Iran accepts 60-day suspension of vessel fees in Strait of Hormuz
The temporary deal pauses transit tolls on one of the world's most critical shipping lanes, but what happens on day 61 remains anyone's guess.
Iran and the United States have signed a memorandum of understanding to suspend planned transit fees for vessels passing through the Strait of Hormuz for 60 days. The deal, inked around June 17-18, gives both sides a window to negotiate a broader agreement, though Iran has made clear it intends to start collecting fees once the clock runs out.
Roughly 20% of the global oil supply passes through this narrow waterway between Iran and the Arabian Peninsula.
What the deal actually says
The MoU explicitly prohibits tolls on vessels during the 60-day suspension period. The fees in question cover services Iran says it provides: security, safety, environmental oversight, and insurance for ships navigating the strait.
Vessels aren’t simply free to cruise through unannounced. Iran’s Persian Gulf Strait Authority has mandated that ships submit advance requests and coordinate their transit during this interim period. The stated reason is existing hazards, including maritime mines.
The deal’s language is notably specific. Charge-free transit is permissible “for 60 days only.”
US officials have taken a harder public stance. Secretary of State Marco Rubio and President Trump have both stated explicitly that Iran cannot charge tolls beyond the 60-day window. Iran, for its part, has indicated the opposite: fees resume when the suspension ends.
The geopolitical backdrop
The suspension comes alongside broader de-escalation efforts in the region, including the lifting of a US naval blockade. A fragile ceasefire preceded this deal.
Analysts have expressed doubt that a conclusive agreement can be reached within this window. Full recovery of shipping operations could take months even after the suspension period concludes.

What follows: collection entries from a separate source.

L-lysine biosynthesis via DAP pathway in Shigella sonnei (strain Ss046)

Class: Amino-acid biosynthesis

Sub-pathway: (S)-tetrahydrodipicolinate from L-aspartate
Step 3 of 4: 4-hydroxy-tetrahydrodipicolinate synthase, gene dapA (SSON_2559), UniProt Q3YZ74, EC 4.3.3.7
  L-aspartate 4-semialdehyde + pyruvate = (2S,4S)-4-hydroxy-2,3,4,5-tetrahydrodipicolinate + H2O + H(+) [RHEA:34171]
  Location: Cytoplasm
  Function: Catalyzes the condensation of (S)-aspartate-beta-semialdehyde [(S)-ASA] and pyruvate to 4-hydroxy-tetrahydrodipicolinate (HTPA).
  Evidence for the pathway: by sequence model
Step 4 of 4: 4-hydroxy-tetrahydrodipicolinate reductase, gene dapB (SSON_0036), UniProt Q3Z5X9, EC 1.17.1.8
  (S)-2,3,4,5-tetrahydrodipicolinate + NAD(+) + H2O = (2S,4S)-4-hydroxy-2,3,4,5-tetrahydrodipicolinate + NADH + H(+) [RHEA:35323]
  (S)-2,3,4,5-tetrahydrodipicolinate + NADP(+) + H2O = (2S,4S)-4-hydroxy-2,3,4,5-tetrahydrodipicolinate + NADPH + H(+) [RHEA:35331]
  Location: Cytoplasm
  Evidence for the pathway: by sequence model

Sub-pathway: LL-2,6-diaminopimelate from (S)-tetrahydrodipicolinate (succinylase route)
Step 1 of 3: 2,3,4,5-tetrahydropyridine-2,6-dicarboxylate N-succinyltransferase, gene dapD (SSON_0178), UniProt Q3Z5J2, EC 2.3.1.117
  (S)-2,3,4,5-tetrahydrodipicolinate + succinyl-CoA + H2O = (S)-2-succinylamino-6-oxoheptanedioate + CoA [RHEA:17325]
  Location: Cytoplasm
  Evidence for the pathway: by sequence model
Step 3 of 3: Succinyl-diaminopimelate desuccinylase, gene dapE (SSON_2552), UniProt Q3YZ81, EC 3.5.1.18
  N-succinyl-(2S,6S)-2,6-diaminopimelate + H2O = (2S,6S)-2,6-diaminopimelate + succinate [RHEA:22608]
  Cofactors: Zn(2+), Co(2+)
  Function: Catalyzes the hydrolysis of N-succinyl-L,L-diaminopimelic acid (SDAP), forming succinate and LL-2,6-diaminopimelate (DAP), an intermediate involved in the bacterial biosynthesis of lysine and meso-diaminopimelic acid, an essential component of bacterial cell walls.
  Evidence for the pathway: by sequence model
S-adenosyl-L-methionine biosynthesis in Vibrio parahaemolyticus serotype O3:K6 (strain RIMD 2210633)

Class: Amino-acid biosynthesis

Sub-pathway: S-adenosyl-L-methionine from L-methionine
Step 1 of 1: S-adenosylmethionine synthase, gene metK (VP2606), UniProt Q87LK6, EC 2.5.1.6
  L-methionine + ATP + H2O = S-adenosyl-L-methionine + phosphate + diphosphate [RHEA:21080]
  Cofactors: Mg(2+), K(+)
  Location: Cytoplasm
  Evidence for the pathway: by sequence model
Organism: Escherichia fergusonii (strain ATCC 35469 / DSM 13698 / CCUG 18766 / IAM 14443 / JCM 21226 / LMG 7866 / NBRC 102419 / NCTC 12128 / CDC 0568-73)

Sub-pathway: L-isoleucine from 2-oxobutanoate
Step 2 of 4: Ketol-acid reductoisomerase (NADP(+)), gene ilvC (EFER_3728), UniProt B7LU79, EC 1.1.1.86
  (2R)-2,3-dihydroxy-3-methylbutanoate + NADP(+) = (2S)-2-acetolactate + NADPH + H(+) [RHEA:22068]
  (2R,3R)-2,3-dihydroxy-3-methylpentanoate + NADP(+) = (S)-2-ethyl-2-hydroxy-3-oxobutanoate + NADPH + H(+) [RHEA:13493]
  Cofactors: Mg(2+)
  Evidence for the pathway: by sequence model
Step 3 of 4: Dihydroxy-acid dehydratase, gene ilvD (EFER_3731), UniProt B7LU82, EC 4.2.1.9
  (2R)-2,3-dihydroxy-3-methylbutanoate => 3-methyl-2-oxobutanoate + H2O [RHEA:24809]
  (2R,3R)-2,3-dihydroxy-3-methylpentanoate => (S)-3-methyl-2-oxopentanoate + H2O [RHEA:27694]
  Cofactors: [2Fe-2S] cluster, Mg(2+)
  Evidence for the pathway: by sequence model

Pathway: L-isoleucine biosynthesis (amino-acid biosynthesis) in Escherichia fergusonii (strain ATCC 35469 / DSM 13698 / CCUG 18766 / IAM 14443 / JCM 21226 / LMG 7866 / NBRC 102419 / NCTC 12128 / CDC 0568-73).
Pathway: L-histidine biosynthesis
Organism: Anoxybacillus flavithermus (strain DSM 21510 / WK1)

Class: Amino-acid biosynthesis

Sub-pathway: L-histidine from 5-phospho-alpha-D-ribose 1-diphosphate
Step 1 of 9: ATP phosphoribosyltransferase, gene hisG (Aflv_2536), UniProt B7GL41, EC 2.4.2.17
  1-(5-phospho-beta-D-ribosyl)-ATP + diphosphate = 5-phospho-alpha-D-ribose 1-diphosphate + ATP [RHEA:18473]
  Location: Cytoplasm
  Evidence for the pathway: by sequence model
Step 5 of 9: Imidazole glycerol phosphate synthase subunit HisF, gene hisF (Aflv_2531), UniProt B7GL45, EC 4.3.2.10
  5-[(5-phospho-1-deoxy-D-ribulos-1-ylimino)methylamino]-1-(5-phospho-beta-D-ribosyl)imidazole-4-carboxamide + L-glutamine = D-erythro-1-(imidazol-4-yl)glycerol 3-phosphate + 5-amino-1-(5-phospho-beta-D-ribosyl)imidazole-4-carboxamide + L-glutamate + H(+) [RHEA:24793]
  Location: Cytoplasm
  Evidence for the pathway: by sequence model
Step 7 of 9: Histidinol-phosphate aminotransferase, gene hisC (Aflv_1107), UniProt B7GHJ8, EC 2.6.1.9
  L-histidinol phosphate + 2-oxoglutarate = 3-(imidazol-4-yl)-2-oxopropyl phosphate + L-glutamate [RHEA:23744]
  Cofactors: pyridoxal 5'-phosphate
  Evidence for the pathway: by sequence model
Pathway: L-leucine biosynthesis
Organism: Burkholderia mallei (strain NCTC 10229)

Class: Amino-acid biosynthesis

Sub-pathway: L-leucine from 3-methyl-2-oxobutanoate
Step 2 of 4: 3-isopropylmalate dehydratase large subunit, gene leuC (BMA10229_1848), UniProt A2S127, EC 4.2.1.33
  (2R,3S)-3-isopropylmalate = (2S)-2-isopropylmalate [RHEA:32287]
  Cofactors: [4Fe-4S] cluster
  Evidence for the pathway: by sequence model
Step 2 of 4: 3-isopropylmalate dehydratase small subunit, gene leuD (BMA10229_1850), UniProt A2S129, EC 4.2.1.33
  (2R,3S)-3-isopropylmalate = (2S)-2-isopropylmalate [RHEA:32287]
  Function: Catalyzes the isomerization between 2-isopropylmalate and 3-isopropylmalate, via the formation of 2-isopropylmaleate.
  Evidence for the pathway: by sequence model
L-valine biosynthesis in Staphylococcus aureus (strain MW2)

Class: Amino-acid biosynthesis

Sub-pathway: L-valine from pyruvate
Step 2 of 4: Ketol-acid reductoisomerase (NADP(+)), gene ilvC (MW1980), UniProt P65153, EC 1.1.1.86
  (2R)-2,3-dihydroxy-3-methylbutanoate + NADP(+) = (2S)-2-acetolactate + NADPH + H(+) [RHEA:22068]
  (2R,3R)-2,3-dihydroxy-3-methylpentanoate + NADP(+) = (S)-2-ethyl-2-hydroxy-3-oxobutanoate + NADPH + H(+) [RHEA:13493]
  Cofactors: Mg(2+)
  Evidence for the pathway: by sequence model
Step 3 of 4: Dihydroxy-acid dehydratase, gene ilvD (MW1977), UniProt P65158, EC 4.2.1.9
  (2R)-2,3-dihydroxy-3-methylbutanoate => 3-methyl-2-oxobutanoate + H2O [RHEA:24809]
  (2R,3R)-2,3-dihydroxy-3-methylpentanoate => (S)-3-methyl-2-oxopentanoate + H2O [RHEA:27694]
  Cofactors: [2Fe-2S] cluster, Mg(2+)
  Evidence for the pathway: by sequence model
Step 4 of 4: Probable branched-chain-amino-acid aminotransferase, gene ilvE (MW0509), UniProt P63513, EC 2.6.1.42
  L-leucine + 2-oxoglutarate = 4-methyl-2-oxopentanoate + L-glutamate [RHEA:18321]
  L-isoleucine + 2-oxoglutarate = (S)-3-methyl-2-oxopentanoate + L-glutamate [RHEA:24801]
  L-valine + 2-oxoglutarate = 3-methyl-2-oxobutanoate + L-glutamate [RHEA:24813]
  Cofactors: pyridoxal 5'-phosphate
L-leucine biosynthesis in Pseudomonas fluorescens (strain ATCC BAA-477 / NRRL B-23932 / Pf-5)

Class: Amino-acid biosynthesis

Sub-pathway: L-leucine from 3-methyl-2-oxobutanoate
Step 1 of 4: 2-isopropylmalate synthase, gene leuA (PFL_4946), UniProt Q4K6V7, EC 2.3.3.13
  3-methyl-2-oxobutanoate + acetyl-CoA + H2O = (2S)-2-isopropylmalate + CoA + H(+) [RHEA:21524]
  Cofactors: Mg(2+)
  Location: Cytoplasm
  Function: Catalyzes the condensation of the acetyl group of acetyl-CoA with 3-methyl-2-oxobutanoate (2-ketoisovalerate) to form 3-carboxy-3-hydroxy-4-methylpentanoate (2-isopropylmalate).
  Evidence for the pathway: by sequence model
Step 2 of 4: 3-isopropylmalate dehydratase large subunit, gene leuC (PFL_2063), UniProt Q4KF08, EC 4.2.1.33
  (2R,3S)-3-isopropylmalate = (2S)-2-isopropylmalate [RHEA:32287]
  Cofactors: [4Fe-4S] cluster
  Evidence for the pathway: by sequence model
Step 2 of 4: 3-isopropylmalate dehydratase small subunit, gene leuD (PFL_2064), UniProt Q4KF07, EC 4.2.1.33
  (2R,3S)-3-isopropylmalate = (2S)-2-isopropylmalate [RHEA:32287]
  Function: Catalyzes the isomerization between 2-isopropylmalate and 3-isopropylmalate, via the formation of 2-isopropylmaleate.
  Evidence for the pathway: by sequence model
Step 3 of 4: 3-isopropylmalate dehydrogenase, gene leuB (PFL_2066), UniProt Q4KF05, EC 1.1.1.85
  (2R,3S)-3-isopropylmalate + NAD(+) = 4-methyl-2-oxopentanoate + CO2 + NADH [RHEA:32271]
  Cofactors: Mg(2+), Mn(2+)
  Location: Cytoplasm
  Evidence for the pathway: by sequence model
L-isoleucine biosynthesis in Crocosphaera subtropica (strain ATCC 51142 / BH68) (Cyanothece sp. (strain ATCC 51142))

Class: Amino-acid biosynthesis

Sub-pathway: L-isoleucine from 2-oxobutanoate
Step 2 of 4: Ketol-acid reductoisomerase (NADP(+)), gene ilvC (cce_2120), UniProt B1WNP1, EC 1.1.1.86
  (2R)-2,3-dihydroxy-3-methylbutanoate + NADP(+) = (2S)-2-acetolactate + NADPH + H(+) [RHEA:22068]
  (2R,3R)-2,3-dihydroxy-3-methylpentanoate + NADP(+) = (S)-2-ethyl-2-hydroxy-3-oxobutanoate + NADPH + H(+) [RHEA:13493]
  Cofactors: Mg(2+)
  Function: Involved in the biosynthesis of branched-chain amino acids (BCAA). Catalyzes an alkyl-migration followed by a ketol-acid reduction of (S)-2-acetolactate (S2AL) to yield (R)-2,3-dihydroxy-isovalerate. In the isomerase reaction, S2AL is rearranged via a Mg-dependent methyl migration to produce 3-hydroxy-3-methyl-2-ketobutyrate (HMKB). In the reductase reaction, this 2-ketoacid undergoes a metal-dependent reduction by NADPH to yield (R)-2,3-dihydroxy-isovalerate.
  Evidence for the pathway: by sequence model
Step 3 of 4: Dihydroxy-acid dehydratase, gene ilvD (cce_4400), UniProt B1WTN3, EC 4.2.1.9
  (2R)-2,3-dihydroxy-3-methylbutanoate => 3-methyl-2-oxobutanoate + H2O [RHEA:24809]
  (2R,3R)-2,3-dihydroxy-3-methylpentanoate => (S)-3-methyl-2-oxopentanoate + H2O [RHEA:27694]
  Cofactors: [2Fe-2S] cluster, Mg(2+)
  Function: Functions in the biosynthesis of branched-chain amino acids. Catalyzes the dehydration of (2R,3R)-2,3-dihydroxy-3-methylpentanoate (2,3-dihydroxy-3-methylvalerate) into 2-oxo-3-methylpentanoate (2-oxo-3-methylvalerate) and of (2R)-2,3-dihydroxy-3-methylbutanoate (2,3-dihydroxyisovalerate) into 2-oxo-3-methylbutanoate (2-oxoisovalerate), the penultimate precursor to L-isoleucine and L-valine, respectively.
  Evidence for the pathway: by sequence model
Organism: Bordetella petrii (strain ATCC BAA-461 / DSM 12804 / CCUG 43448 / CIP 107267 / Se-1111R)

Sub-pathway: L-valine from pyruvate
Step 2 of 4: Ketol-acid reductoisomerase (NADP(+)), gene ilvC (Bpet1606), UniProt A9IGJ3, EC 1.1.1.86
  (2R)-2,3-dihydroxy-3-methylbutanoate + NADP(+) = (2S)-2-acetolactate + NADPH + H(+) [RHEA:22068]
  (2R,3R)-2,3-dihydroxy-3-methylpentanoate + NADP(+) = (S)-2-ethyl-2-hydroxy-3-oxobutanoate + NADPH + H(+) [RHEA:13493]
  Cofactors: Mg(2+)
  Function: Involved in the biosynthesis of branched-chain amino acids (BCAA). Catalyzes an alkyl-migration followed by a ketol-acid reduction of (S)-2-acetolactate (S2AL) to yield (R)-2,3-dihydroxy-isovalerate. In the isomerase reaction, S2AL is rearranged via a Mg-dependent methyl migration to produce 3-hydroxy-3-methyl-2-ketobutyrate (HMKB). In the reductase reaction, this 2-ketoacid undergoes a metal-dependent reduction by NADPH to yield (R)-2,3-dihydroxy-isovalerate.
  Evidence for the pathway: by sequence model

Pathway: L-valine biosynthesis (amino-acid biosynthesis) in Bordetella petrii (strain ATCC BAA-461 / DSM 12804 / CCUG 43448 / CIP 107267 / Se-1111R).
Organism: Legionella pneumophila subsp. pneumophila (strain Philadelphia 1 / ATCC 33152 / DSM 7513)

Sub-pathway: L-glutamate 5-semialdehyde from L-glutamate
Step 2 of 2: Gamma-glutamyl phosphate reductase, gene proA (lpg1609), UniProt Q5ZV33, EC 1.2.1.41
  L-glutamate 5-semialdehyde + phosphate + NADP(+) = L-glutamyl 5-phosphate + NADPH + H(+) [RHEA:19541]
  Location: Cytoplasm
  Evidence for the pathway: by sequence model

Pathway: L-proline biosynthesis (amino-acid biosynthesis) in Legionella pneumophila subsp. pneumophila (strain Philadelphia 1 / ATCC 33152 / DSM 7513).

What this means for markets and investors
For the next 60 days, oil tankers and cargo vessels can pass through the strait without paying Iran’s proposed fees. That removes an immediate source of cost pressure from global shipping and, by extension, from energy prices.
Even during the suspension, the advance coordination requirements add friction to operations. Route planning through the strait now involves bureaucratic steps that didn’t exist before.
Any disruption in the Strait of Hormuz doesn’t just affect oil. Liquefied natural gas shipments from Qatar, one of the world’s largest LNG exporters, also pass through this chokepoint.